The reply to the records below should contain exactly the lines from the line with "- histidine →" through the line with "- 4-imidazolone-5-propanoate +", and nothing besides.

==== Materials provided

Glutathione metabolism in Staphylococcus aureus M1466
Subsystem of AGORA2 Staphylococcus aureus M1466, a genome-scale metabolic model of Staphylococcus aureus M1466, version 2.01. It holds 6 reactions and 4 genes.

reaction | equation | compartment | EC | gene rule | PMID
(5-Glutamyl)-peptide:amino-acid 5-glutamyltransferase | L-3-Cyanoalanine + L-glutamate + H+ <=> gamma-Glutamyl-beta-cyanoalanine + H2O | cytosol | 2.3.2.2 | I896_RS04975 | -
(5-Glutamyl)-peptide:amino-acid 5-glutamyltransferase | L-3-Cyanoalanine + L-glutamate + 2 H+ => gamma-Glutamyl-3-aminopropiononitrile + CO2 + H2O | cytosol | 2.3.2.2 | I896_RS04975 | -
Alanyl Aminopeptidase (Cys-Gly) | L-cysteinylglycine + H2O => L-cysteine + Glycine | cytosol | 3.4.11.1, 3.4.11.2, 3.4.11.23, 3.4.13.-, 3.4.13.18 | I896_RS18275 or I896_RS12760 or I896_RS16280 | -
Gamma-Glutamylcysteine Synthetase | ATP + L-cysteine + L-glutamate => ADP + gamma-L-Glutamyl-L-cysteine + H+ + phosphate | cytosol | 6.3.2.2 | - | -
Glutathione Synthetase | ATP + gamma-L-Glutamyl-L-cysteine + Glycine => ADP + Reduced glutathione + H+ + phosphate | cytosol | 6.3.2.3 | - | -
Gamma-glutamyltransferase | L-cysteinylglycine + L-glutamate => Reduced glutathione + H2O | cytosol | 2.3.2.2 | I896_RS04975 | -

Genes: I896_RS04975, I896_RS18275, I896_RS12760, I896_RS16280
One subsystem of blankName (saracardoso/Metabolic_Models), a genome-scale metabolic model of Homo sapiens: 15 reactions and 45 genes.

- 5-formiminotetrahydrofolate + glutamate → H+ + N-formimino-L-glutamate + THF in the cytosol. MAR04658 (EC 2.1.2.5), encoded by FTCD. PMID 10773664, 13672973, 14697341, 15272307, 7050870, 9677387. KEGG R02287; MetaNetX MNXR100281. Closed in the default model.
- 4-aminobutyrate + ATP + histidine → AMP + H+ + homocarnosine + PPi in the cytosol. Formation of homocarnosine (EC 6.3.2.11), encoded by CARNS1. PMID 448355, 487087. KEGG R01991; MetaNetX MNXR105344. Closed in the default model.
- H2O + homocarnosine → 4-aminobutyrate + histidine in the cytosol. Hydrolysis of homocarnosine (EC 3.4.13.18, 3.4.13.20), encoded by CNDP2 or CNDP1. PMID 2334521, 4026801. KEGG R01992; MetaNetX MNXR95133.
- H+ + histidine → CO2 + histamine in the cytosol. MAR04428 (EC 4.1.1.22, 4.1.1.28), encoded by DDC or HDC. PMID 11513473, 6778871. KEGG R01167; MetaNetX MNXR100581. Closed in the default model.
- histamine + SAM → H+ + N-methylhistamine + SAH in the cytosol. MAR04429 (EC 2.1.1.8), encoded by HNMT. Rhea 19302, 19301; KEGG R02155; MetaNetX MNXR104271.
- H2O + N-methylhistamine + O2 → H+ + H2O2 + methylimidazole-acetaldehyde + NH3 in the cytosol. MAR04430 (EC 1.4.3.4), encoded by AOC1 or MAOB or AOC3 or AOC2 or MAOA. KEGG R04674; MetaNetX MNXR101554, MNXR109037.
- H2O + methylimidazole-acetaldehyde + NAD+ → 2 H+ + methylimidazoleacetic acid + NADH in the cytosol. MAR04431 (EC 1.2.1.5), encoded by ALDH3B1 or ALDH3A1 or ALDH3B2 or ALDH1A3. KEGG R04996; MetaNetX MNXR101326, MNXR109276.
- H2O + histamine + O2 → H+ + H2O2 + imidazole-4-acetaldehyde + NH3 in the cytosol. MAR08783 (EC 1.4.3.6, 1.4.3.21, 1.4.3.22), encoded by AOC1 or AOC3 or AOC2. KEGG R02150; MetaNetX MNXR95850.
- H2O + imidazole-4-acetaldehyde + NAD+ → 2 H+ + imidazole-4-acetate + NADH in the cytosol. MAR08784 (EC 1.2.1.3), encoded by ALDH3A2 or ALDH2 or ALDH1B1 or ALDH9A1 or ALDH7A1. Rhea 31060, 31059; KEGG R04065; MetaNetX MNXR95745.
- histidine → H+ + NH3 + urocanate in the cytosol. MAR04437 (EC 4.3.1.3), encoded by HAL. PMID 9432011. Rhea 21233, 21232; KEGG R01168; MetaNetX MNXR100639.
- H2O + urocanate → 4-imidazolone-5-propanoate in the cytosol. MAR04712 (EC 4.2.1.49), encoded by UROC1. PMID 14702039. KEGG R02914; MetaNetX MNXR105150. Closed in the default model.
- 4-imidazolone-5-propanoate + H2O → H+ + N-formimino-L-glutamate in the cytosol. MAR04660 (EC 3.5.2.7), encoded by AMDHD1. PMID 13739526, 13914653. KEGG R02288; MetaNetX MNXR100896. Closed in the default model.
- histidine + SAM ⇌ H+ + SAH + 3-Methylhistidine in the cytosol. Formation of Methyl-Histidine (EC 2.1.1.-), no gene assigned. PMID 21962087.
- acetyl-CoA + S-[2-carboxy-1-(1H-imidazol-4-yl)ethyl]-L-cysteine → CoA + H+ + N-acetyl-S-[2-carboxy-1-(1H-imidazol-4-yl)ethyl]-L-cysteine in the cytosol. MAR05338 (EC 2.3.1.199), encoded by ELOVL5 or ELOVL1 or ELOVL4 or ELOVL3 or ELOVL7 or ELOVL6 or ELOVL2. PMID 8898873, 11669511. MetaNetX MNXR103988. Closed in the default model.
- H2O + N-acetyl-S-[2-carboxy-1-(1H-imidazol-4-yl)ethyl]-L-cysteine → acetate + S-[2-carboxy-1-(1H-imidazol-4-yl)ethyl]-L-cysteine in the cytosol. MAR05339 (EC 3.5.1.-), encoded by SIRT2 or SIRT6 or ACER3 or SIRT1 or SIRT5 or OARD1 or ACY3 or MACROD1 or NAAA or SIRT3 or NTAQ1 or NTAN1 or MACROD2 or SIRT7. PMID 11669511, 8898873. Closed in the default model.

Subsystem: Histidine metabolism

========

Result ::
- histidine → H+ + NH3 + urocanate in the cytosol. MAR04437 (EC 4.3.1.3), encoded by HAL. PMID 9432011. Rhea 21233, 21232; KEGG R01168; MetaNetX MNXR100639.
- H2O + urocanate → 4-imidazolone-5-propanoate in the cytosol. MAR04712 (EC 4.2.1.49), encoded by UROC1. PMID 14702039. KEGG R02914; MetaNetX MNXR105150. Closed in the default model.
- 4-imidazolone-5-propanoate + H2O → H+ + N-formimino-L-glutamate in the cytosol. MAR04660 (EC 3.5.2.7), encoded by AMDHD1. PMID 13739526, 13914653. KEGG R02288; MetaNetX MNXR100896. Closed in the default model.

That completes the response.